Under Trump, we’re likely to see the conspiratorial side of conservatism being strengthened by other platforms, too. Zuckerberg has already signaled that he sees Trump’s election as a “cultural tipping point,” and that Meta’s services will move away from stopping the spread of false or offensive content to privilege “free speech” instead. He wants Trump to retaliate against European authorities if they try to enforce disinformation rules against his services.
But there is a more fundamental problem: American democracy itself may be short-circuited, as Musk and those around him shape both the questions that the public is purportedly asking and the answers that government provides. Such a confusion of public, platform owner, and governing administration is profoundly troubling, not just for America but for the world. How should other countries respond when Musk uses his platform to agitate for the downfall of friendly governments and demand the release of far-right provocateurs? How do foreign regulators who reasonably see Musk’s platform and Zuckerberg’s new approach as threats to their own sovereign democracy respond without inviting ferocious retaliation from the Trump Administration?
If Musk and Trump fall out with each other, and if Zuckerberg begins losing users, this chimeric amalgam of public and policymaking might collapse under its own weight. We can’t count on that. We need new ways of creating collective voice and having it responded to, in a world where the platform economy is democratically untrustworthy at best, and at worst becoming actively malign. How do we build new publics, and new relationships between the public and the government, when technologies are leading to increasingly deranged publics and the government seems increasingly incapable of solving problems?

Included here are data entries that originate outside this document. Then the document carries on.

Organism: Mus musculus
Source: Enrichr library Allen Brain Atlas
Set type: genes expressed above or below the brain average in a brain structure
Resource: http://www.brain-map.org/

Up-regulated or higher (301):
Abcb11 Acoxl Adamts20 Adamts6 Adap2 Afm Agpat3 Ak3 AKR1C4 Alppl2 Ankrd60 Anln Anxa4 Aph1a Arg1 Arhgap30 Arhgef1 Arl9 Asprv1 Atm Baz2b Bdkrb2 Best2 Blmh Bsnd
Btbd1 C11ORF70 C14ORF39 C18ORF25 C1ORF53 C2cd2 C3ORF52 C6ORF136 C7ORF31 C9ORF135 C9ORF89 Ca13 Calcb Calhm6 Capg Carns1 Cavin4 Ccdc14 Ccl1 Cd177 Cd40lg Cdc20 Cdca4 Cel Cenpk
Cenpp Cep350 Cep57l1 Chpt1 Chrng Cimip2b Cldn17 Clvs1 Cnot6l Cops7b Crbn Creb3l2 Ctsk Cyp26b1 Dcn Dcp2 Dcst1 Dnai3 Dnajb7 Dnase1 Dnase1l3 Duoxa1 Ears2 Eddm3b Epha10
Epha2 Erbb3 Ercc8 Esrp2 Etv3 Exoc3 F2rl2 Fam76b Fam98a Fasl Fastkd3 Fbln2 Fbxl17 Fgb Fiz1 Fktn Flvcr1 Gata5 Gcnt3 Gemin4 Gfap Gfus Gja8 Glod5 Glyat
Gmeb2 Gp2 Gp6 Gp9 Gphn Gpr6 Gpx7 Grin3b Gstcd Gulp1 Gzmk H2aj Hadha Hcrtr2 HIST2H2BF Hnrnpa2b1 Hormad2 Hoxa3 Hoxa7 Hoxb1 Hoxb5 Hoxc9 Hoxd3 Hsd11b2 Hsd17b1
Hspb6 Ift88 Ikzf1 Ikzf3 Ikzf4 Il17rc Il36b Iqcb1 Itgbl1 Jpt2 Kank2 Kcna7 Kcnk5 Kctd5 Kdm2b KIAA0825 Krt81 KRTAP13-2 Lcn12 Lcn6 Lgsn Lrrk1 Lsm6 Magee2 Mbd3l1
Med21 Mettl22 Mlxipl Mmp8 Mob3b Mogat2 Morc4 Mpp4 Mpz Mpzl2 Mrpl24 Mrrf Ms4a7 Mybpc2 N4bp2 Nck1 Nfam1 Nfe2l2 Nmral1 Npc1l1 Nppc Nsmce1 Nsun6 Oit3 Osgepl1
P2ry10 Panx3 Pax1 Pcdh9 Pcdhb11 Pcolce Pcsk4 Pfkfb1 Pgap1 Pgm2 Pgpep1 Pgs1 Pik3cg Pinx1 Pla2g10 Pla2g12a Pla2g3 Plau Pnliprp1 Polg2 Polm Pou4f1 Pphln1 Prkcq Prox2
Prss42 Ptges Ptgfr Ptpn18 Ptpn7 Pwwp3b Rabl3 Rbmx2 Rhbdf2 Rilp Rims4 Ripk4 Rnaseh2a Robo4 Rspo4 Runx3 Ryr3 Sart1 Sash3 Scamp2 Sema4a Sema5b Sertad3 Sfmbt2 Sgo1
Shh Shld2 Shq1 Slamf9 Slc16a10 Slc18a3 Slc22a13 Slc47a1 Slc5a11 Slc5a7 Slc7a13 Slc7a1 Slco1c1 SLCO6A1 Spns3 Sprr3 Spz1 Stat5a Stil Stk4 Stra6 Sult1b1 Suox Tab1 Taf12
Taf13 Taf1d Tbc1d16 Tbc1d5 Tc2n Tdg Thap7 Timp1 Tmed6 TMEM110-MUSTN1 Tmem168 Tmem171 Tmem204 Tmem217 Tmem239 Tnfsf12 Tnfsf13b Tnni2 Tomm40 Top2a Topors Tpcn2 Trdmt1 Trib3 Trim31
Trmt2b Troap Trpc7 Tssk2 Txlng Ubac1 Ube2g2 Unc13c Utp6 Uts2 Wasf2 Wbp2 Wdr36 Wee2 Wfdc9 Zbtb26 Zc3h6 Zc3h8 Zfp14 Zfp474 Zfp503 Zfp592 Zfp638 ZNF384 ZNF567
ZNF729

Down-regulated or lower (300):
FAM127C, Mat2a, Sympk, Ncoa3, KIAA0226, Pitpnm1, Kynu, Klhl17, Mrps26, Rogdi, Slain1, Hirip3, Copz1, Marchf10, Bbs2, Arid4a, Taf1a, Rtn1, Ptpn11, Phf12, Arhgap21, Mrps21, Lrp11, Hddc3, Psap, Mtch1,
Pmm2, Hnrnpc, Daam1, Pkm, Wrnip1, Pcdhgc3, Bicc1, Adgrg6, Uqcrc1, Cpe, Blcap, Prmt6, Ypel2, Sun1, Snrpn, Spryd3, Glt6d1, Eif3d, Sh2b1, Tceal9, Leng1, Mthfr, Dctn4, Arl4c, Zfp462,
C3ORF33, Zcchc18, Mxd4, Txndc11, Tmem63b, Dcaf13, Rnf14, Got1, Stip1, Unkl, Mrpl58, Rpl35, Chl1, Atxn10, Arhgef6, Rbm34, Nipal3, Snx13, Khdrbs1, Stau2, Cuedc2, Btbd6, Pcgf1, Ireb2, Mea1,
Rgs7, Zc3h11a, Gpi1, Tmem106b, Ttc14, Kbtbd4, Arap3, Zfp647, Srp72, Gusb, Vps33a, Ipo5, Usp24, Rab13, Uqcr11, Palm, Tex264, Clstn3, Foxo3, Bcap29, Tmx2, Mrps27, Eif4g3, Atp6v0d1, Ddx24,
Ubap2, Rpl17, Pex12, Elavl3, Ints12, Men1, Arhgef11, Vps29, Trim32, Ylpm1, Slc25a3, She, Rps14, Pfkm, Lsm14a, Dpp6, Kidins220, Birc6, Ipo4, Lin7c, Exoc3l, Shkbp1, Chuk, Hcfc1, Dohh,
Sim2, Mis12, Phactr3, ZNF236, Rab3gap1, Dynlrb1, Slc25a11, Ebpl, Pip4k2b, Cstf2, Ppp1r37, Atp5pd, Pea15a, Fry, C11ORF58, Celsr3, Mars1, Tfam, Xab2, Rpl13, Tubgcp5, Lrp8, Cnot1, Apc, Gpat3,
Hsp90aa1, Anks3, Otos, Atp6v1f, Brms1l, Mrpl51, Nudt14, Rab11b, Apba3, C6ORF62, Eif4e2, S1pr3, Map3k11, Rpl13a, Trafd1, Bex1, Tcf21, Polr1d, Gal3st1, Fank1, Upf1, Trpt1, Tmem50a, Ccnk, Toe1,
Selenow, Stx12, Dnajc10, Trap1, Fga, C7ORF43, Prickle2, Rab31, ZNF780A, Hnrnpk, Mrpl17, Gart, Adprh, Maco1, Mrpl21, Fundc2, Oxsr1, Hyou1, Atg2b, Pde6d, Fads2, Cs, Armcx2, Adhfe1, Syngr1,
Phlda1, Ift27, Naca, Cend1, Tnr, Arl2bp, Tor2a, Lrrn3, Smg7, Selenom, Ckb, Elf1, Exosc5, Lin28b, Inha, Zgpat, Kctd11, Vtn, Anks4b, Tubb3, Mettl16, C5ORF51, Fmo2, Mark3, Tnf,
Lin37, Atxn7, Dnaja3, Zfp830, Rnaseh1, Dmtf1, Ddrgk1, Lemd2, Tigd2, Syngr2, Echdc1, Kti12, Mms19, Ddx17, Ranbp10, C6ORF222, St13, Pdxk, Htatsf1, Elavl2, Eme1, Shoc2, Ppcdc, Sec14l2, Ubr3,
Vps53, ZNF25, Slc1a5, Plekha7, Spcs1, Usp4, Actg1, Smu1, Pfdn5, Rps15a, Adipoq, Nkain1, Ap1g1, Ntpcr, Lactb2, Vps26a, Cntfr, Zfp36l1, Mau2, Sfi1, Cnpy3, Rfwd3, Nmt1, Cirsr, Wdr72,
Mid1, Scap, Luc7l, H2ac25, Zfp366, Tceal6, Eprs1, Mrps7, Ercc5, Gstp1, Tnfaip8l1, Macroh2a2, Znrf1, Lyrm4, Rab1a, Ilf3, Me2, Pcbp4, Eif4e3, Dnm1l, Rpl28, Tor1aip2, Fhip2a, Cul3

Gene set: rhombomere 11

That is the challenge, and it is a far more complex one than simply protecting the internet from regulation. To meet it, we must understand that the “we” who weave the web are also woven by it. The technologies that allow us to talk to each other also necessarily shape the contours of debate. We can’t insulate these technologies from regulation, trusting that market-competitive forces and some notional marketplace of ideas will be sufficient to prevent abuse. Constituting ourselves as a collective “we” that can agree on what our common spaces should look like and refiguring technologies to make these spaces possible would be difficult under the very best of circumstances. Those are not the circumstances we live in. Nonetheless, that’s what we have to do if we are to find our way out of the traps that oligarchs like Musk, and our own collective tendencies, have built for us.